Martine Aubry, reine des funambules
Martine Aubry, reine des funambules
Gérald Andrieu - Marianne | Mercredi 28 Avril 2010
Le «parlement» du Parti socialiste débattait, hier, du texte qui servira de base à l’élaboration du programme de son candidat en 2012. Un texte qui ne s’avance
pas trop, pour ne surtout froisser personne…
«Il vous salue ce grand cadavre à la renverse » ! La salle sort quelques secondes de sa torpeur et applaudit. A la
tribune, Martine Aubry sourit. Elle n’est pas peu fière, la Première secrétaire, de sa formule adressée à tous ceux, en général, et à Bernard-Henri Lévy, en particulier, qui
il y a encore quelques mois prophétisaient la mort du PS. Non, le Parti socialiste sous l’ère Aubry est bel et bien vivant et, qu’on se le dise, il a même des idées ! Des idées qui sont
censées montrer que les socialistes ont enfin tiré, dit-elle, « les leçons de la gauche au pouvoir ». Des idées qui serviront à « réarmer le PS » et
« la gauche » dans son ensemble. Des idées qui ne serviront pas simplement à « gouverner la France » mais à la « transformer » ! Rien
de moins !
C’est en tout cas le message que voulait faire passer la Dame de Lille alors que le Conseil national du parti était réuni, hier, à la Mutualité pour se pencher sur un
texte chargé de décrire les grandes lignes du « nouveau modèle économique, social et écologique » que veulent les socialistes.
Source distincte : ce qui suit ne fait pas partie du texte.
SCGB2A1 (Homo sapiens): relations recorded in Comparative Toxicogenomics Database
This database curates links between chemicals and genes. Its gene-to-gene pairs are inferred by rule, often only because both genes are linked to the same chemical, so the cited papers may not show a direct effect.

SCGB2A1 has its state changed by AKR1C3 [PMID 16020486, 19010312]; CGB3 [PMID 8263139, 16020486]; CGB5 [PMID 8263139, 16020486]; CGB8 [PMID 8263139, 16020486]; FSHB [PMID 8263139, 16020486]; LHB [PMID 8263139, 16020486]; PRL [PMID 2943108, 16020486].
SCGB2A1 is affected by 17beta-estradiol [PMID 17404688]; 17beta-hydroxy-5alpha-androstan-3-one [PMID 16020486]; aflatoxin B1 [PMID 20106945, 27153756]; benzo[a]pyrene [PMID 20106945, 27901495]; bicalutamide [PMID 16020486]; nickel atom [PMID 24768652, 25583101]; polychlorobiphenyl [PMID 21334430]; progesterone [PMID 17404688]; zoledronic acid [PMID 24714768].
SCGB2A1 is in a complex with AR.
One lipid class (a kind of alpha-N-acetyl-9-O-acetylneuraminosyl-(2->8)-N-acetyl-alpha-neuraminosyl-(2->8)-N-acetyl-alpha-neuraminosyl-(2->3)-beta-D-galactosyl-(1->4)-beta-D-glucosyl-(11')-ceramide(3-)), from SwissLipids.
SMILES: O([C@@H]1[C@H]([C@H](O[C@@H]2[C@H](O[C@@H](OC[C@@H]([C@@H](/C=C/CCCCCCCCCCCCC)O)NC(=O)*)[C@@H]([C@H]2O)O)CO)O[C@@H]([C@@H]1O)CO)O)[C@]3(O[C@]([C@@H]([C@H](C3)O)NC(C)=O)([C@@H]([C@H](O[C@]4(O[C@]([C@@H]([C@H](C4)O)NC(C)=O)([C@@H]([C@@H](CO)O[C@]5(O[C@]([C@@H]([C@H](C5)O)NC(C)=O)([C@@H]([C@@H](COC(C)=O)O)O)[H])C(=O)[O-])O)[H])C(=O)[O-])CO)O)[H])C([O-])=O

This is Ganglioside Ac-O-9-GT3(d18:1(4E)).
# BfiR (bfiR, PA4196)

Organism: Pseudomonas aeruginosa PAO1
Location: Cytoplasmic
General function: phosphorelay signal transduction system, regulation of transcription, DNA-templated
Specific function: phosphorelay response regulator activity, DNA binding, sequence-specific DNA binding transcription factor activity

## Gene Ontology
Function: phosphorelay response regulator activity; DNA binding; sequence-specific DNA binding transcription factor activity
Process: phosphorelay signal transduction system; regulation of transcription, DNA-templated
N-acylneuraminate cytidylyltransferase
Rhea reaction RHEA:11344

Enzyme classification: EC 2.7.7.43, N-acylneuraminate cytidylyltransferase
Equation: an N-acylneuraminate + CTP = a CMP-N-acyl-beta-neuraminate + diphosphate
Left side:
- an N-acylneuraminate [N-acylneuraminate]: CHEBI:60073; formula C10H15NO9R, charge -1; SMILES *C(=O)N[C@H]1[C@H]([C@H](O)[C@H](O)CO)OC(O)(C(=O)[O-])C[C@@H]1O
- CTP [CTP(4−)]: CHEBI:37563; formula C9H12N3O14P3, charge -4; SMILES Nc1ccn([C@@H]2O[C@H](COP(=O)([O-])OP(=O)([O-])OP(=O)([O-])[O-])[C@@H](O)[C@H]2O)c(=O)n1
Right side:
- a CMP-N-acyl-beta-neuraminate [CMP-N-acyl-β-neuraminate(2−)]: CHEBI:68671; formula C19H26N4O16PR, charge -2; SMILES *C(=O)N[C@H]1[C@H]([C@@H](O)[C@@H](O)CO)O[C@](OP(=O)([O-])OC[C@H]2O[C@@H](n3ccc(N)nc3=O)[C@H](O)[C@@H]2O)(C(=O)[O-])C[C@@H]1O
- diphosphate [diphosphate(3−)]: CHEBI:33019; formula HO7P2, charge -3; SMILES O=P([O-])([O-])OP(=O)([O-])O
Reaction SMILES (left to right): *C(=O)N[C@@H]1[C@@H](O)CC(O)(C(=O)[O-])O[C@@]1([H])[C@H](O)[C@H](O)CO.NC1=NC(=O)N([C@@H]2O[C@H](COP(=O)([O-])OP(=O)([O-])OP(=O)([O-])[O-])[C@@H](O)[C@H]2O)C=C1>>*C(=O)N[C@@H]1[C@@H](O)C[C@@](OP(=O)([O-])OC[C@H]2O[C@@H](N3C=CC(N)=NC3=O)[C@H](O)[C@@H]2O)(C(=O)[O-])O[C@@]1([H])[C@@H](O)[C@@H](O)CO.O=P([O-])([O-])OP(=O)([O-])O
Status: approved, chemically balanced.
Gene Ontology function: GO:0008781 N-acylneuraminate cytidylyltransferase activity
Cross-references: KEGG R02599
General form of 2 reaction(s):
- N-acetylneuraminate + CTP = CMP-N-acetyl-beta-neuraminate + diphosphate (RHEA:80843)
- N-glycoloylneuraminate + CTP = CMP-N-glycoloyl-beta-neuraminate + diphosphate (RHEA:89187)

Enzymes curated in Swiss-Prot (17 proteins, 15 organisms):
- Campylobacter jejuni subsp. jejuni serotype O:6 (strain 81116 / NCTC 11828): HS6.5, N-acylneuraminate cytidylyltransferase (P0DY07; physiological direction left-to-right; experimental; PMID:38382015)
- Danio rerio (Zebrafish) (Brachydanio rerio): cmasb, N-acylneuraminate cytidylyltransferase B (H9BFW7; physiological direction left-to-right; experimental; PMID:22351762); cmasa, N-acylneuraminate cytidylyltransferase A (Q0E671; physiological direction left-to-right; experimental; PMID:22351762)
- Escherichia coli O18:K1:H7 (strain RS218 / NMEC): neuA, N-acylneuraminate cytidylyltransferase (P13266; experimental; PMID:2826425)
- Homo sapiens (Human): CMAS, N-acylneuraminate cytidylyltransferase (Q8NFW8; physiological direction left-to-right; experimental; PMID:11602804)
- Mus musculus (Mouse): Cmas, N-acylneuraminate cytidylyltransferase (Q99KK2; physiological direction left-to-right; experimental; PMID:11479279, PMID:11893746, PMID:19666032, PMID:9689047)
- Oncorhynchus mykiss (Rainbow trout) (Salmo gairdneri): cmas, N-acylneuraminate cytidylyltransferase (Q90WG6; physiological direction left-to-right; experimental; PMID:11479279)
- Streptococcus agalactiae serotype III (strain NEM316): neuA, N-acylneuraminate cytidylyltransferase (P0A4V0; experimental; PMID:8830246)
- Bos taurus (Bovine): CMAS, N-acylneuraminate cytidylyltransferase (Q3SZM5; physiological direction left-to-right; by similarity)
- Haemophilus influenzae (strain ATCC 51907 / DSM 11121 / KW20 / Rd): neuA, Probable N-acylneuraminate cytidylyltransferase (Q57140)
- Neisseria meningitidis: neuA, N-acylneuraminate cytidylyltransferase (P0A0Z8)
- Neisseria meningitidis serogroup B (strain ATCC BAA-335 / MC58): neuA, N-acylneuraminate cytidylyltransferase (P0A0Z7)
- Pongo abelii (Sumatran orangutan) (Pongo pygmaeus abelii): CMAS, N-acylneuraminate cytidylyltransferase (Q5R6R5; physiological direction left-to-right; by similarity)
- Rattus norvegicus (Rat): Putative N-acylneuraminate cytidylyltransferase (P29188); Cmas, N-acylneuraminate cytidylyltransferase (P69060; physiological direction left-to-right; by similarity)
- Streptococcus agalactiae serotype Ia (strain ATCC 27591 / A909 / CDC SS700): neuA, N-acylneuraminate cytidylyltransferase (P0A4V1)
- Streptococcus agalactiae serotype V (strain ATCC BAA-611 / 2603 V/R): neuA, N-acylneuraminate cytidylyltransferase (Q9AFG9)

Literature: PMID:20491913, PMID:11893746, PMID:10320348, PMID:11479279, PMID:8830246, PMID:11602804, PMID:11577688, PMID:2826425, PMID:9689047
Ortholog: acyl-[acyl-carrier-protein]-phospholipid O-acyltransferase / long-chain-fatty-acid--[acyl-carrier-protein] ligase
KEGG ortholog K05939
Symbol: aas
EC: 2.3.1.40, 6.2.1.20

Reactions catalysed:
ATP + Long-chain fatty acid + Acyl-carrier protein <=> AMP + Diphosphate + Long-chain acyl-[acyl-carrier protein] (R01406)
Acyl-[acyl-carrier protein] + 2-Acyl-sn-glycero-3-phosphoethanolamine <=> Acyl-carrier protein + Phosphatidylethanolamine (R04864)

Pathways:
Fatty acid degradation (map00071)
Glycerophospholipid metabolism (map00564)

Functional classification:
Enzymes > 2. Transferases > 2.3  Acyltransferases > 2.3.1  Transferring groups other than aminoacyl groups > 2.3.1.40  acyl-[acyl-carrier-protein]---phospholipid O-acyltransferase
Enzymes > 6. Ligases > 6.2  Forming carbon-sulfur bonds > 6.2.1  Acid-thiol ligases > 6.2.1.20  long-chain-fatty-acid---[acyl-carrier-protein] ligase

Genes in model organisms:
Escherichia coli K-12 MG1655: aas

Cross-references:
COG: COG0204 COG0318
GO: 0008779 0008922

References:
Hsu L et al. Isolation and characterization of Escherichia coli K-12 mutants lacking both 2-acyl-glycerophosphoethanolamine acyltransferase and acyl-acyl carrier protein synthetase activity. J Biol Chem 266:13783-8 (1991) PMID:1649829
Jackowski S et al. Sequence and function of the aas gene in Escherichia coli. J Biol Chem 269:2921-8 (1994) PMID:8300626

Un document porté par Pierre
Moscovici et qui, à terme, doit servir de base à l’élaboration du programme de son candidat en 2012. Vingt-sept pages qui, surtout,— et c’en est presque incongru au Parti socialiste —
parviennent à satisfaire tout le monde. Ou, du moins, ne déplaisent pas au point de faire exploser les fragiles « équilibres » retrouvés. C’est de cette manière-là que
Malek Boutih analyse le texte qui sera soumis au vote des militants courant mai.
Notre homme a beau avoir l’habitude de se montrer dur (trop, diront certains) avec sa formation politique, il connaît par cœur la machine solférienne et sait en décrypter le moindre
soubresaut, le plus petit revirement : « Ce texte n’a qu’un objectif : préserver les équilibres. Il a surtout une vocation interne. Il n’a en fait aucune valeur
programmatique. Sur Internet, on trouve des idées aussi intelligentes que dans ce texte. » Et d’illustrer son propos : « Au vu de la situation économique et
sociale, qui avait intérêt à amender le texte ? La gauche du parti. Mais elle ne l’a pas fait. Elle s’est dissoute dans la majorité… »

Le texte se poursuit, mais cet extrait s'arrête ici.